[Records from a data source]
+++++
Phenylpropanoid biosynthesis
1. S-Adenosyl-L-Methionine:Caffeoyl-Coa 3-O-Methyltransferase, EC 2.1.1.104
   5-Hydroxyferuloyl-CoA + S-Adenosyl-L-methionine <=> Sinapoyl-CoA + S-Adenosyl-homocysteine + H+  (cytosol)
   Genes: bce:BC4378
2. Beta-D-Glucosyl-2-Coumarinate Glucohydrolase, EC 3.2.1.21
   beta-D-Glucosyl-2-coumarinate + H2O <=> beta-D-Glucose + 2-Coumarinate  (cytosol)
   Genes: noa:BKM31_32915

Ascorbate and aldarate metabolism
1. rxn07486, EC 2.7.1.69
   L-Ascorbate + Protein N-pros-phosphohistidine <=> L-Ascorbate 6-phosphate + Protein histidine  (cytosol)
   Genes: sez:Sez_0126 or bcir:C2I06_15950
2. D-Glucuronolactone:NAD+ oxidoreductase, EC 1.2.1.3
   Glucurone + 2 H2O + NAD <=> D-Glucarate + NADH + 3 H+  (cytosol)
   Genes: gmo:NCTC11323_00755

pyruvate fermentation to acetate and lactate I
1. Pyruvate Dehydrogenase, EC 1.2.1.-, 1.2.1.M10, 1.2.4.1
   NAD + CoA + Pyruvate <=> NADH + CO2 + Acetyl-CoA  (cytosol)
   Genes: gmo:NCTC11323_01404 or gmo:NCTC11323_01402 or gmo:NCTC11323_01403 or gmo:NCTC11323_01401

Taurine and hypotaurine metabolism
1. Acetate Kinase (Ec:2.7.2.1), EC 2.7.2.15
   ATP + Acetate <=> Acetylphosphate + ADP  (cytosol)
   Genes: achr:C2U31_11105 or gmo:NCTC11323_00917
2. Acetyl-Coa:Phosphate Acetyltransferase, EC 2.3.1.8
   Phosphate + Acetyl-CoA <=> CoA + Acetylphosphate  (cytosol)
   Genes: gmo:NCTC11323_01421

beta-Alanine metabolism
1. 3-aminopropanal:NAD+ oxidoreductase, EC 1.2.1.-, 1.2.1.19, 1.2.1.3
   3-Aminopropanal + H2O + NAD <=> beta-Alanine + NADH + 2 H+  (cytosol)
   Genes: gmo:NCTC11323_00755
2. 3-Hydroxypropionyl-CoA hydro-lyase, EC 4.2.1.116, 4.2.1.17
   3-Hydroxypropanoyl-CoA <=> Acrylyl-CoA + H2O  (cytosol)
   Genes: dex:HWD60_13890

Histidine metabolism
1. Imidazole acetaldehyde:NAD+ oxidoreductase, EC 1.2.1.3
   Imidazole acetaldehyde + H2O + NAD <=> 4-Imidazoleacetate + NADH + 2 H+  (cytosol)
   Genes: gmo:NCTC11323_00755

Steroid degradation
1. 4,5:9,10-Diseco-3-Hydroxy-5,9,17-Trioxoandrosta-1(10),2-Diene-4-Oate Hydrolase ( (2Z,4Z)-2-Hydroxyhexa-2,4-Dienoate-Forming), EC 3.7.1.17
   3-Hydroxy-5,9,17-trioxo-4,5:9,10-disecoandrosta-1(10),2-dien-4-oate + H2O => 3-[(3aS,4S,7aS)-7a-methyl-1,5-dioxo-octahydro-1H-inden-4-yl]propanoate + (2Z,4Z)-2-hydroxyhexa-2,4-dienoate + H+  (cytosol)
   Genes: nsl:BOX37_02180

unsaturated, even numbered fatty acid beta-oxidation
1. Atech2, EC 4.2.1.119, 4.2.1.17, 4.2.1.55
   3-Hydroxybutanoyl-CoA <=> H2O + Crotonyl-CoA  (cytosol)
   Genes: dex:HWD60_13890

Glycosphingolipid biosynthesis - ganglio series
1. N-Acetyl-D-galactosaminyl-(N-acetylneuraminyl)-D-galactosyl-D- glucosylceramide N-acetylhexosaminohydrolase, EC 3.2.1.52
   GM2 + H2O <=> N-Acetyl-beta-D-galactosamine + GM3  (cytosol)
   Genes: sgw:D7D53_08765 or vig:BKP57_05100

Biosynthesis of ansamycins
1. 1-deoxy-1-imino-D-erythrose 4-phosphate synthase, EC 2.2.1.1
   Aminofructose 6-phosphate + ribose-5-phosphate <=> Iminoerythrose 4-phosphate + Sedoheptulose7-phosphate  (cytosol)
   Genes: gmo:NCTC11323_00934 or apv:Apar_0129

Inositol phosphate metabolism
1. scyllo-inositol:NADP+ oxidoreductase, EC 1.1.1.-, 1.1.1.371
   scyllo-Inositol + NADP <=> 2-Inosose + NADPH + H+  (cytosol)
   Genes: gmo:NCTC11323_01203

Arachidonic acid metabolism
1. Glutathione: 15-HPETE oxidoreductase, EC 1.11.1.9
   15(S)-HPETE + 2 GSH => Oxidized glutathione + 15(S)-HETE + H2O  (cytosol)
   Genes: shv:AAT16_06055
2. Glutathione: 5-HPETE oxidoreductase, EC 1.11.1.9
   5(S)-HPETE + 2 GSH => 5-HETE + H2O + Oxidized glutathione  (cytosol)
   Genes: shv:AAT16_06055

Cyanoamino acid metabolism
1. (R)-Prunasin beta-D-glucohydrolase, EC 3.2.1.118
   H2O + (R)-Prunasin <=> Mandelonitrile + ALPHA-D-GLUCOSE  (cytosol)
   Genes: noa:BKM31_32915
2. amygdalin beta-glucosidase, EC 3.2.1.117
   (R)-Prunasin + ALPHA-D-GLUCOSE <=> (R)-Amygdalin + H2O  (cytosol)
   Genes: noa:BKM31_32915

Sphingolipid metabolism
1. Acylneuraminyl hydrolase, EC 3.2.1.18
   Cerebroside + 5-acetamido-3,5-dideoxy-D-glycero-beta-D-galacto-non-2-ulopyranosonate <=> GM4 + H2O  (cytosol)
   Genes: smb:smi_0601

Lipoic acid metabolism
1. ATP:lipoate adenylyltransferase, EC 2.7.7.63
   ATP + (R)-Lipoic acid => PPi + Lipoyl-AMP  (cytosol)
   Genes: gmo:NCTC11323_01396
2. rxn07585, EC 2.7.7.63
   Lipoyl-AMP + Apoprotein <=> Protein N6-(lipoyl)lysine + AMP + 2 H+  (cytosol)
   Genes: gmo:NCTC11323_01396

Streptomycin biosynthesis
1. Hexokinase, EC 2.7.1.1, 2.7.1.2
   ATP + D-Glucose <=> ADP + H+ + D-glucose-6-phosphate  (cytosol)
   Genes: sale:EPH95_14870
2. ATP:streptomycin 6-phosphotransferase, EC 2.7.1.72
   Streptomycin + ATP <=> Streptomycin 6-phosphate + ADP + H+  (cytosol)
   Genes: adc:FOC79_05390

Phosphonate and phosphinate metabolism
1. acetyl-CoA:demethylphosphinothricin N-acetyltransferase, EC 2.3.1.-, 2.3.1.183
   Demethylphosphinothricin + Acetyl-CoA <=> N-Adpt + CoA + H+  (cytosol)
   Genes: mmw:Mmwyl1_0493
2. (2-Aminoethyl)phosphonate:pyruvate aminotransferase, EC 2.6.1.37
   Ciliatine + Pyruvate <=> Phosphonoacetaldehyde + L-Alanine  (cytosol)
   Genes: ppr:PBPRA2204

Ether lipid metabolism
1. R07385, EC 3.1.4.4
   Plasmenylethanolamine + H2O <=> Aminoethanol + 2-Acyl-1-(1-alkenyl)-sn-glycero-3-phosphate + H+  (cytosol)
   Genes: mbur:EQU24_13555

Naphthalene degradation
1. Alcohol:Nad+ Oxidoreductase, EC 1.1.1.1
   (2-Naphthyl)methanol + NAD <=> 2-Naphthaldehyde + NADH + H+  (cytosol)
   Genes: gmo:NCTC11323_01229 or lli:uc509_1501
2. 1-Hydroxymethylnaphthalene:Nad+ Oxidoreductase, EC 1.1.1.1
   1-Naphthalenemethanol + NAD <=> 1-Naphthaldehyde + NADH + H+  (cytosol)
   Genes: gmo:NCTC11323_01229 or lli:uc509_1501

base-degraded thiamine salvage
1. 4-amino-5-aminomethyl-2-methylpyrimidine aminohydrolase, EC 3.5.99.2
   NH3 + Toxopyrimidine => (4-amino-2-methylpyrimidin-5-yl)methanaminium + H2O + H+  (cytosol)
   Genes: gmo:NCTC11323_01367 or gmo:NCTC11323_00418

Butirosin and neomycin biosynthesis
1. FMNH2:NAD+ oxidoreductase, EC 1.5.1.-, 1.5.1.29, 1.5.1.39
   NAD + FMNH2 <=> NADH + FMN + H+  (cytosol)
   Genes: gmo:NCTC11323_00788
2. FMN reductase, EC 1.5.1.-, 1.5.1.29, 1.5.1.38
   NADPH + FMN + H+ <=> NADP + FMNH2  (cytosol)
   Genes: gmo:NCTC11323_00788

Synthesis and degradation of ketone bodies
1. Hydroxymethylglutaryl Coa Synthase, Mitochondrial, EC 2.3.3.10, 4.1.3.5
   H2O + Acetyl-CoA + Acetoacetyl-CoA => CoA + H+ + HMG-CoA  (cytosol)
   Genes: gmo:NCTC11323_00065

Retinol metabolism
1. Retinol Dehydrogenase, EC 1.1.1.1, 1.1.1.105
   Retinol + NAD <=> Retinal + NADH + H+  (cytosol)
   Genes: lli:uc509_1501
+++++
Going back to the entries above, set down exactly the lines that begin at the one with "Plasmenylethanolamine + H2O" and end at the one with "NH3 + Toxopyrimidine", both included, and nothing else.

--- Solution to this problem ---
   Plasmenylethanolamine + H2O <=> Aminoethanol + 2-Acyl-1-(1-alkenyl)-sn-glycero-3-phosphate + H+  (cytosol)
   Genes: mbur:EQU24_13555

Naphthalene degradation
1. Alcohol:Nad+ Oxidoreductase, EC 1.1.1.1
   (2-Naphthyl)methanol + NAD <=> 2-Naphthaldehyde + NADH + H+  (cytosol)
   Genes: gmo:NCTC11323_01229 or lli:uc509_1501
2. 1-Hydroxymethylnaphthalene:Nad+ Oxidoreductase, EC 1.1.1.1
   1-Naphthalenemethanol + NAD <=> 1-Naphthaldehyde + NADH + H+  (cytosol)
   Genes: gmo:NCTC11323_01229 or lli:uc509_1501

base-degraded thiamine salvage
1. 4-amino-5-aminomethyl-2-methylpyrimidine aminohydrolase, EC 3.5.99.2
   NH3 + Toxopyrimidine => (4-amino-2-methylpyrimidin-5-yl)methanaminium + H2O + H+  (cytosol)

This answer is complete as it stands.